Raising one hand, she halted. “No, wait—don’t tell me. I believe I know.” Her eyes blazed. “‘Keep your friends close, but your enemies closer.’ Isn’t that the motto you swear by? Isn’t that what you chose to do, all those years ago?”
He stopped backing away. “It wasn’t like that.”
She narrowed her eyes. “Oh, yes it was. You chose to go and play not just soldiers but spies, to get even closer to the enemy. You left behind your friends—you left me behind—for that. For the thrill.”
She held his gaze. “You needn’t think to deny it. I know you rather well, if you recall. We aren’t so very different—you just hide all your passion behind an imperturbable mask while I let mine show. You lusted after excitement—that’s what drew us together in the first place—so when a certain gentleman crooked his finger and offered you the chance, you grabbed it—and went. For twelve years.”
“I wasn’t doing nothing all those years.”
“Oh, I’m quite sure you weren’t.” She started to pace; he was forcefully reminded of a cat lashing its tail. “I’m quite sure you were indulging your craving for excitement to the hilt. But you didn’t want me to know about that. You didn’t trust me enough to tell me about your new if temporary life. Instead, you left me here, alone, unclaimed, unspoken for, to weather whatever storms fate sent my way. As it happened, fate sent Randall.”
He dragged in a huge breath, ran a hand through his hair. His chest felt as if it had been put through a mangle. He looked into her expressive face, saw all she’d held back, all she’d felt for so long—finally saw what had built the wall he’d sensed between them—and didn’t know how to breach it, how to reach her.
Only knew he had to.
Her lashes lowered, screening her eyes. She, too, drew in a breath, and held it. He sensed her drawing back, reining her temper in, realized that—the Vaux love of drama notwithstanding—she wasn’t going to, didn’t want to, lose it. Not now, not with him.
That seemed strange. Here, surely, was a grand stage—a grand passion tailormade for her to indulge in to the very top of her bent. A matter in which she was totally in the right, and he totally in the wrong.
But rather than rail at him, she turned away. Which only made him feel even more desperate. Head rising, she walked back to her dressing table. “One thing.” Her voice was cool, clear; she didn’t glance back at him. “I will not be blamed for doing what had to be done—not by you, not by anyone.”

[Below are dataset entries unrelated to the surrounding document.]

- 1-dodecanoyl-sn-glycerol 3-phosphate + Dodecanoyl-ACP (n-C12:0ACP) → Acyl carrier protein + 1,2-didodecanoyl-sn-glycerol 3-phosphate in the cytosol. 1-tetradecanoyl-sn-glycerol 3-phosphate O-acyltransferase (n-C12:0) (EC 2.3.1.51), encoded by orf00611.
- CTP + H+ + 1,2-didodecanoyl-sn-glycerol 3-phosphate → CDP-1,2-didodecanoylglycerol + Diphosphate in the cytosol. CDP-diacylglycerol synthetase (n-C12:0) (EC 2.7.7.41), encoded by orf03511.
- CDP-1,2-didodecanoylglycerol + H2O → CMP + 2 H+ + 1,2-didodecanoyl-sn-glycerol 3-phosphate in the cytosol. CDP-Diacylglycerol pyrophostatase (n-C12:0) (EC 3.6.1.26), encoded by orf04206.
- H2O + 1,2-didodecanoyl-sn-glycerol 3-phosphate → 1,2-Diacyl-sn-glycerol (didodecanoyl, n-C12:0) + Phosphate in the cytosol. Phosphatidate phosphatase (n-C12:0), encoded by orf02094.
- 1,2-Diacyl-sn-glycerol (didodecanoyl, n-C12:0) + ATP → ADP + H+ + 1,2-didodecanoyl-sn-glycerol 3-phosphate in the cytosol. Diacylglycerol kinase (n-C12:0), encoded by orf04016.
- CDP-1,2-didodecanoylglycerol + Glycerol 3-phosphate → CMP + H+ + Phosphatidylglycerophosphate (didodecanoyl, n-C12:0) in the cytosol. Phosphatidylglycerol synthase (n-C12:0) (EC 2.7.8.5), encoded by orf01723.
- H2O + Phosphatidylglycerophosphate (didodecanoyl, n-C12:0) → Phosphatidylglycerol (didodecanoyl, n-C12:0) + Phosphate in the cytosol. Phosphatidylglycerol phosphate phosphatase (n-C14:0) (EC 3.1.3.27), encoded by orf02094 or orf03309.
- CDP-1,2-didodecanoylglycerol + L-Serine → CMP + H+ + Phosphatidylserine (didodecanoyl, n-C12:0) in the cytosol. Phosphatidylserine syntase (n-C12:0) (EC 2.7.8.8), encoded by orf00651 or orf01076.
- H+ + Phosphatidylserine (didodecanoyl, n-C12:0) → CO2 + Phosphatidylethanolamine (didodecanoyl, n-C12:0) in the cytosol. Phosphatidylserine decarboxylase (n-C12:0) (EC 4.1.1.65), encoded by orf03900.
- Dodecanoly-phosphate (n-C12:0) + H2O → Dodecanoate (n-C12:0) + 2 H+ + Phosphate in the cytosol. Acylphosphatase (C12:0), encoded by orf02787.
- 2-Acyl-sn-glycero-3-phosphoethanolamine (n-C12:0) + ATP + Dodecanoate (n-C12:0) → AMP + Phosphatidylethanolamine (didodecanoyl, n-C12:0) + Diphosphate in the cytosol. 2-acyl-glycerophospho-ethanolamine acyltransferase (n-C12:0), encoded by orf00650 or orf00789.
- 2-Acyl-sn-glycero-3-phosphoglycerol (n-C12:0) + ATP + Dodecanoate (n-C12:0) → AMP + Phosphatidylglycerol (didodecanoyl, n-C12:0) + Diphosphate in the cytosol. 2-acyl-glycerophospho-glycerol acyltransferase (n-C12:0), encoded by orf00650 or orf00789.
- H+ + Phosphate + Cis-tetradec-7-enoyl-[acyl-carrier protein] (n-C14:1) → Acyl carrier protein + Tetradecanoyl-phosphate (n-C14:1) in the cytosol. Acyl-(acyl carrier protein):phosphate acyltransferase (C14:1), encoded by orf02681 and orf02685.
- Glycerol 3-phosphate + Tetradecanoyl-phosphate (n-C14:1) → 1-tetradec-7-enoyl-sn-glycerol 3-phosphate + H+ + Phosphate in the cytosol. Acyl-phosphate:glycerol-3-phosphate acyltransferase (C14:1), encoded by orf00574.
- 1-tetradec-7-enoyl-sn-glycerol 3-phosphate + Cis-tetradec-7-enoyl-[acyl-carrier protein] (n-C14:1) → Acyl carrier protein + 1,2-ditetradec-7-enoyl-sn-glycerol 3-phosphate in the cytosol. 1-tetradec-7-enoyl-sn-glycerol 3-phosphate O-acyltransferase (n-C14:1) (EC 2.3.1.51), encoded by orf00611.
- CTP + H+ + 1,2-ditetradec-7-enoyl-sn-glycerol 3-phosphate → CDP-1,2-ditetradec-7-enoylglycerol + Diphosphate in the cytosol. CDP-diacylglycerol synthetase (n-C14:1) (EC 2.7.7.41), encoded by orf03511.
- CDP-1,2-ditetradec-7-enoylglycerol + H2O → CMP + 2 H+ + 1,2-ditetradec-7-enoyl-sn-glycerol 3-phosphate in the cytosol. CDP-Diacylglycerol pyrophostatase (n-C14:1) (EC 3.6.1.26), encoded by orf04206.
- H2O + 1,2-ditetradec-7-enoyl-sn-glycerol 3-phosphate → 1,2-Diacyl-sn-glycerol (ditetradec-7-enoyl, n-C14:1) + Phosphate in the cytosol. Phosphatidate phosphatase (n-C14:1), encoded by orf02094.
- 1,2-Diacyl-sn-glycerol (ditetradec-7-enoyl, n-C14:1) + ATP → ADP + H+ + 1,2-ditetradec-7-enoyl-sn-glycerol 3-phosphate in the cytosol. Diacylglycerol kinase (n-C14:1), encoded by orf04016.
- CDP-1,2-ditetradec-7-enoylglycerol + Glycerol 3-phosphate → CMP + H+ + Phosphatidylglycerophosphate (ditetradec-7-enoyl, n-C14:1) in the cytosol. Phosphatidylglycerol synthase (n-C14:1), encoded by orf01723.
- H2O + Phosphatidylglycerophosphate (ditetradec-7-enoyl, n-C14:1) → Phosphatidylglycerol (ditetradec-7-enoyl, n-C14:1) + Phosphate in the cytosol. Phosphatidylglycerol phosphate phosphatase (n-C14:1), encoded by orf02094 or orf03309.
- CDP-1,2-ditetradec-7-enoylglycerol + L-Serine → CMP + H+ + Phosphatidylserine (ditetradec-7-enoyl, n-C14:1) in the cytosol. Phosphatidylserine syntase (n-C14:1), encoded by orf00651 or orf01076.
- H+ + Phosphatidylserine (ditetradec-7-enoyl, n-C14:1) → CO2 + Phosphatidylethanolamine (ditetradec-7-enoyl, n-C14:1) in the cytosol. Phosphatidylserine decarboxylase (n-C14:1), encoded by orf03900.
- H2O + Tetradecanoyl-phosphate (n-C14:1) → 2 H+ + Phosphate + Tetradecenoate (n-C14:1) in the cytosol. Acylphosphatase (C14:1), encoded by orf02787.
- 2-Acyl-sn-glycero-3-phosphoethanolamine (n-C14:1) + ATP + Tetradecenoate (n-C14:1) → AMP + Phosphatidylethanolamine (ditetradec-7-enoyl, n-C14:1) + Diphosphate in the cytosol. 2-acyl-glycerophospho-ethanolamine acyltransferase (n-C14:1), encoded by orf00650 or orf00789.
- 2-Acyl-sn-glycero-3-phosphoglycerol (n-C14:1) + ATP + Tetradecenoate (n-C14:1) → AMP + Phosphatidylglycerol (ditetradec-7-enoyl, n-C14:1) + Diphosphate in the cytosol. 2-acyl-glycerophospho-glycerol acyltransferase (n-C14:1), encoded by orf00650 or orf00789.
- H+ + Cis-hexadec-9-enoyl-[acyl-carrier protein] (n-C16:1) + Phosphate → Acyl carrier protein + Hexadecanoyl-phosphate (n-C16:1) in the cytosol. Acyl-(acyl carrier protein):phosphate acyltransferase (C16:1), encoded by orf02681 and orf02685.
- Glycerol 3-phosphate + Hexadecanoyl-phosphate (n-C16:1) → 1-hexadec-9-enoyl-sn-glycerol 3-phosphate + H+ + Phosphate in the cytosol. Acyl-phosphate:glycerol-3-phosphate acyltransferase (C16:1), encoded by orf00574.
- 1-hexadec-9-enoyl-sn-glycerol 3-phosphate + Cis-hexadec-9-enoyl-[acyl-carrier protein] (n-C16:1) → Acyl carrier protein + 1,2-dihexadec-9-enoyl-sn-glycerol 3-phosphate in the cytosol. 1-hexadec-7-enoyl-sn-glycerol 3-phosphate O-acyltransferase (n-C16:1) (EC 2.3.1.51), encoded by orf00611.
- CTP + H+ + 1,2-dihexadec-9-enoyl-sn-glycerol 3-phosphate → CDP-1,2-dihexadec-9-enoylglycerol + Diphosphate in the cytosol. CDP-diacylglycerol synthetase (n-C16:1) (EC 2.7.7.41), encoded by orf03511.
- CDP-1,2-dihexadec-9-enoylglycerol + H2O → CMP + 2 H+ + 1,2-dihexadec-9-enoyl-sn-glycerol 3-phosphate in the cytosol. CDP-Diacylglycerol pyrophostatase (n-C16:1) (EC 3.6.1.26), encoded by orf04206.
- H2O + 1,2-dihexadec-9-enoyl-sn-glycerol 3-phosphate → 1,2-Diacyl-sn-glycerol (dihexadec-9-enoyl, n-C16:1) + Phosphate in the cytosol. Phosphatidate phosphatase (n-C16:1), encoded by orf02094.
- 1,2-Diacyl-sn-glycerol (dihexadec-9-enoyl, n-C16:1) + ATP → ADP + H+ + 1,2-dihexadec-9-enoyl-sn-glycerol 3-phosphate in the cytosol. Diacylglycerol kinase (n-C16:1), encoded by orf04016.
- CDP-1,2-dihexadec-9-enoylglycerol + Glycerol 3-phosphate → CMP + H+ + Phosphatidylglycerophosphate (dihexadec-9-enoyl, n-C16:1) in the cytosol. Phosphatidylglycerol synthase (n-C16:1) (EC 2.7.8.5), encoded by orf01723.
- H2O + Phosphatidylglycerophosphate (dihexadec-9-enoyl, n-C16:1) → Phosphatidylglycerol (dihexadec-9-enoyl, n-C16:1) + Phosphate in the cytosol. Phosphatidylglycerol phosphate phosphatase (n-C16:1) (EC 3.1.3.27), encoded by orf02094 or orf03309.
- CDP-1,2-dihexadec-9-enoylglycerol + L-Serine → CMP + H+ + Phosphatidylserine (dihexadec-9-enoyl, n-C16:1) in the cytosol. Phosphatidylserine syntase (n-C16:1) (EC 2.7.8.8), encoded by orf00651 or orf01076.
- H+ + Phosphatidylserine (dihexadec-9-enoyl, n-C16:1) → CO2 + Phosphatidylethanolamine (dihexadec-9enoyl, n-C16:1) in the cytosol. Phosphatidylserine decarboxylase (n-C16:1) (EC 4.1.1.65), encoded by orf03900.
- H2O + Hexadecanoyl-phosphate (n-C16:1) → 2 H+ + Hexadecenoate (n-C16:1) + Phosphate in the cytosol. Acylphosphatase (C16:1), encoded by orf02787.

Reaching her dressing stool, she stepped around it and sat. With dreadful calm, she reached up to unpin her hair. “Close the door behind you.”
He looked at her, for long minutes studied her, then he walked slowly forward until he stood directly behind her. He searched the face in the mirror—a face he knew better than his own, one that had inhabited his dreams for so many years he’d lost count.
A face that now was shuttered against him.
He hadn’t realized she could do that. He was certain, would have sworn that before—before he’d left her twelve years ago—she’d never be able to hide any of her vibrant emotions from him.
But the years between—the years with Randall—had taught her how to veil her inner self, to hide her feelings—to shield her heart.
The heart that once had been his, unreservedly.